Understanding all these findings fundamentally undermines the outdated teachings on creating medio-lateral balance. Specifically trimming to the long axis. Here is an example.
When looking at this hoof, traditional teaching would trim to the long axis, represented by the red T. But what does the morphology tell us about the forces experienced by this hoof? Does trimming to the long axis understand and address the forces of the whole stance phase? Has this trim considered the capsule distortion and the fact that the medial wall is twice as long as the lateral wall and shunted, despite the lateral wall being “higher”?
If we look at this hoof with the understanding of impulse and how this affects morphology and causes the contraction and shunting seen, a different trim is indicated when we also consider the soft tissue characteristic of the back of the hoof.
This trimming method, based on F-Balance, a trim researched and published in Germany, considers the morphological changes and understands the loads during the stance phase. It allows displaced structures to relax back into place while still creating a level landing to the eye (See shoeing suggestion represented by the grey bar). Both wall lengths have been matched by following the functional sole, leaving a flexion gap. Both landing and loading have now been considered. We also must consider the fact that medial shunting is most probably uncomfortable for the horse; the horse does not want to land level while the medial aspect of the hoof creates discomfort.
For an in-depth understanding of the theories presented here, please watch the F-balance and understanding hoof morphology webinars. Where a deeper understanding of the twists that happen to the hoof are explored by myself and the hoof architect.

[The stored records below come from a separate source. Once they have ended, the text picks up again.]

RCC1L
Homo sapiens, miEAA, miRTarBase mature

microRNAs (9):
- hsa-miR-26a-5p
- hsa-let-7b-5p
- hsa-miR-186-5p
- hsa-miR-16-5p
- hsa-miR-124-3p
- hsa-miR-29a-3p
- hsa-miR-185-3p
- hsa-let-7e-5p
- hsa-miR-503-5p
Disease: amyotrophic lateral sclerosis
A motor neuron disease that is characterized by muscle spasticity, rapidly progressive weakness due to muscle atrophy, difficulty in speaking, swallowing, and breathing.
Identifier: DOID:332
Synonyms: ALS; AMYOTROPHIC LATERAL SCLEROSIS, TYPICAL; bulbar motor neuron disease; Charcot disease; Gehrig's disease; Gehrig disease
Parent terms: is a spinal cord disease; is a MOTOR NEURON ATROPHY; is a TDP-43 Proteinopathies
Child terms with annotated genes: amyotrophic lateral sclerosis type 8 (4); amyotrophic lateral sclerosis type 1 (7); amyotrophic lateral sclerosis type 6 (5); amyotrophic lateral sclerosis type 9 (1); amyotrophic lateral sclerosis type 10 (4); amyotrophic lateral sclerosis type 11 (1); amyotrophic lateral sclerosis type 13 (1); amyotrophic lateral sclerosis type 15 (1); amyotrophic lateral sclerosis type 16 (1); amyotrophic lateral sclerosis type 18 (2); amyotrophic lateral sclerosis type 19 (1); amyotrophic lateral sclerosis type 20 (2); amyotrophic lateral sclerosis type 22 (9); amyotrophic lateral sclerosis type 23 (1); amyotrophic lateral sclerosis type 24 (1); amyotrophic lateral sclerosis type 25 (1); amyotrophic lateral sclerosis type 26 (2); amyotrophic lateral sclerosis-parkinsonism/dementia complex 1 (3); Juvenile Amyotrophic Lateral Sclerosis (1); Frontotemporal Dementia and/or Amyotrophic Lateral Sclerosis (11)
# T cell differentiation in thymus

Organism: Sus scrofa
Source: Gene Ontology annotations
Aspect: biological process
Evidence codes: IEA electronic annotation; ISS sequence or structural similarity

The process in which a precursor cell type acquires the specialized features of a T cell via a differentiation pathway dependent upon transit through the thymus.

Genes annotated directly (1):
- RAG1 (recombination activating 1): involved in, IEA; ISS

Genes annotated directly: involved in, IEA (5):
- ADAM17 (ADAM metallopeptidase domain 17)
- GLI3 (GLI family zinc finger 3)
- RABL3 (RAB, member of RAS oncogene family like 3)
- RIPK3 (receptor interacting serine/threonine kinase 3)
- SHH (sonic hedgehog signaling molecule)

Further genes annotated to more specific terms (5):
AIRE, CD3D, CD3E, CD3G, JAG2

Identifier: GO:0033077
Synonyms: thymic T cell differentiation; thymocyte cell differentiation; thymocyte differentiation
Parent terms: is a T cell differentiation
Child terms with annotated genes: thymic T cell selection (7)
Organism: Homo sapiens
Source: Human Reference Atlas ASCT+B tables
Organ: large intestine

Gene markers (2):
keratin 19, keratin 7

Protein markers (2):
- keratin 19
- keratin 7

Cell type: apocrine, large intestine
Located in: apocrine gland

In conclusion, we identify that the widespread practice of evaluating medio-lateral hoof balance according to how the hoof lands has its limitations. While farriery can affect changes to the metacarpo-phalangeal angle and of landings purely due to uneven wall heights, this doesn’t address the whole stance phase. Landings are affected by other variables that must be considered. Conformation, posture, and physiology, such as fascial restrictions, etc. Furthermore, the practice of trimming and shoeing to force level landings is also contra-indicated when considering the whole stance phase. Firstly, at landing, there are very small forces at play when compared to the whole weight of the horse on the limb at midstance. Forcing level landings may affect impulse and the CoP at midstance, and these have direct and profound implications to hoof morphology and subsequently posture and how the hoof interacts with deformable surfaces.
Considering the aggregated research presented, while creating a level landing to the eye is still good practice, it is limited by variables outside of the farrier’s control, conformation, gait, and posture, for example. Reading the hoof to understand the concentrations of load over time, and trimming accordingly, is indicated over and above a blinkered focus on creating level landings. This is especially true when taking more subtle measurements with slow-motion cameras or other technologies such as giros or pressure mats.